Home Grown

Deschutes Co-Op Cultivates Community One Garden Bed at a Time

Article by Sarah Laken

Photography by Cheryl Parton

Originally published in Bend Lifestyle

Just southwest of Bend in the Deschutes River Woods, something big and beautiful is growing, literally. Drive down the dirt path to Zuni road and you’ll find father and son, Barry and Thaddeus Kilmer, outside diligently turning their longtime home’s yard into a large working garden nursery. Curious neighbors began stopping by all spring and summer to buy vegetable starts, boxes, and other garden equipment as new signs introduced the official Deschutes Co-Op. Thaddeus originally went to college for pre-med, but after learning that our physical and mental health is deeply connected to our guts and what we consume, he switched to studying horticulture at Oregon State University, and has since worked on many farms in seed and vegetable production. He started the dream of the Deschutes Co-Op in 2014 and began developing a plan with his father by emulating Hawaiian land management techniques where Thaddeus was born and raised. “I didn’t subscribe to the ‘just put a Band-Aid on it’ approach to our health and searched for more permanent solutions,” says Thaddeus.” My dad and I had absolutely no experience growing foods, but we started experimenting by removing our grass and dabbled in raised beds and planted vegetables we liked to eat. Today, we have more than 3,000 veggie and plant varieties with a permaculture in the backyard.”
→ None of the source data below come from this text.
Organism: Schrenkiella parvula
Source: MapMan bin assignment (PLAZA 5.0)

Genes assigned to this bin (3):
- Sp3g08220
- Sp6g39330
- Sp6g40040

MapMan bin: Cell cycle organisation > cell cycle control > regulation > MuvB/DREAM regulatory complexes > E2F-DP dimer > component DPa/b
Identifier: 13.1.2.1.4.2
Parent terms: is a Cell cycle organisation > cell cycle control > regulation > MuvB/DREAM regulatory complexes > E2F-DP dimer
Pathway: Polyketide sugar unit biosynthesis - Thiomicrospira microaerophila
KEGG pathway tmh00523
Organism: Thiomicrospira microaerophila (Prokaryotes > Bacteria > other Gammaproteobacteria > Thiomicrospira)
Class: Metabolism > Metabolism of terpenoids and polyketides

## dTDP-L-Rha biosynthesis, Glc-1P => dTDP-L-Rha (module M00793, complete in this genome)
Step 1: D-Glucose 1-phosphate => dTDP-glucose. dTTP + D-Glucose 1-phosphate <=> Diphosphate + dTDP-glucose (R02328, EC 2.7.7.24). Catalysed by glucose-1-phosphate thymidylyltransferase: rfbA (JX580_00380), rfbA (JX580_05065).
Step 2: dTDP-glucose => dTDP-4-oxo-6-deoxy-D-glucose. dTDP-glucose <=> dTDP-4-oxo-6-deoxy-D-glucose + H2O (R06513, EC 4.2.1.46). Catalysed by dTDP-glucose 4,6-dehydratase: rfbB (JX580_05080), rfbB (JX580_05380).
Step 3: dTDP-4-oxo-6-deoxy-D-glucose <=> dTDP-4-dehydro-beta-L-rhamnose (R06514, EC 5.1.3.13). Catalysed by dTDP-4-dehydrorhamnose 3,5-epimerase: rfbC (JX580_05070), rfbC (JX580_05780).
Step 4: dTDP-4-dehydro-beta-L-rhamnose => dTDP-L-rhamnose. dTDP-L-rhamnose + NADP+ <=> dTDP-4-dehydro-beta-L-rhamnose + NADPH + H+ (R02777, EC 1.1.1.133). Catalysed by dTDP-4-dehydrorhamnose reductase: rfbD (JX580_05075), rfbD (JX580_05775).

## Modules complete in this genome
* dTDP-L-Rha biosynthesis, Glc-1P => dTDP-L-Rha (M00793)
A KEGG organism pathway
Organism: Pseudaeromonas aegiceratis (Prokaryotes > Bacteria > other Gammaproteobacteria > Pseudaeromonas)

Reactions:
* Trinitrotoluene => 4-Hydroxylamino-2,6-dinitrotoluene. Trinitrotoluene + 2 NADPH + 2 H+ <=> 4-Hydroxylamino-2,6-dinitrotoluene + 2 NADP+ + H2O (R08014, EC 1.-.-.-). Catalysed by nitroreductase / dihydropteridine reductase: nfsB (ABHF91_03055); N-ethylmaleimide reductase: ABHF91_08190, ABHF91_08955.
* Trinitrotoluene => 4-Hydroxylamino-2,6-dinitrotoluene. Trinitrotoluene + 2 NADH + 2 H+ <=> 4-Hydroxylamino-2,6-dinitrotoluene + 2 NAD+ + H2O (R08017, EC 1.-.-.-). Catalysed by nitroreductase / dihydropteridine reductase: nfsB; N-ethylmaleimide reductase: ABHF91_08190, ABHF91_08955.
* Trinitrotoluene => 2-Hydroxylamino-4,6-dinitrotoluene. Trinitrotoluene + 2 NADH + 2 H+ <=> 2-Hydroxylamino-4,6-dinitrotoluene + 2 NAD+ + H2O (R08042, EC 1.-.-.-). Catalysed by nitroreductase / dihydropteridine reductase: nfsB; N-ethylmaleimide reductase: ABHF91_08190, ABHF91_08955.

Name of this pathway: Nitrotoluene degradation - Pseudaeromonas aegiceratis
KEGG pathway pagi00633
Class: Metabolism > Xenobiotics biodegradation and metabolism
Organism: Glycine max
Source: MapMan bin assignment (PLAZA 5.0)

Genes assigned to this bin (2):
- LOC100775955 (uncharacterized LOC100775955)
- LOC100819595 (uncharacterized LOC100819595)

MapMan bin: Cell cycle organisation > organelle division > plastid division > peptidoglycan system > UDP-N-acetylmuramic acid pentapeptide formation > D-alanine:D-alanine ligase (DDL)
Identifier: 13.6.1.8.2.5
Parent terms: is a Cell cycle organisation > organelle division > plastid division > peptidoglycan system > UDP-N-acetylmuramic acid pentapeptide formation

Growing a high-yielding garden in Central Oregon isn’t easy and planning is key. Gardeners in the high desert have to be careful of sneaker frost nights that can destroy baby starts, severe heat waves and dry soils that wilt budding plants, freak hailstorms that can decimate a successful garden in mere minutes, and unpredictable early and long winters. But if the pandemic of 2020 has taught us anything, it’s that knowing how to grow your own food gives one a sense of security if industrial food producers experience a shortage. Starting a garden fills your time and fills the kitchen with nourishing foods. This year, the Deschutes Co-Op officially opened with one simple mission: Build community through the production of local food. The Kilmers are helping Central Oregon residents get started with gardening by getting them through the learning curve with inexpensive memberships that offer participants access to advice and assistance anytime, discounted veggie starts, and even market rentals and other purchases, such as boxes, electrical metal tubing (EMT) hoops, cover fabrics, protective nets, and more.  In its first year fully operating, the Deschutes Co-Op has gained roughly 100 memberships with four levels for everyone from the novice to the more experienced gardener beginning with the Starter ($15/yr.), Gardener ($30/yr.), Supporter ($30/yr.), and the Producer ($60/yr.)—each offering unique benefits.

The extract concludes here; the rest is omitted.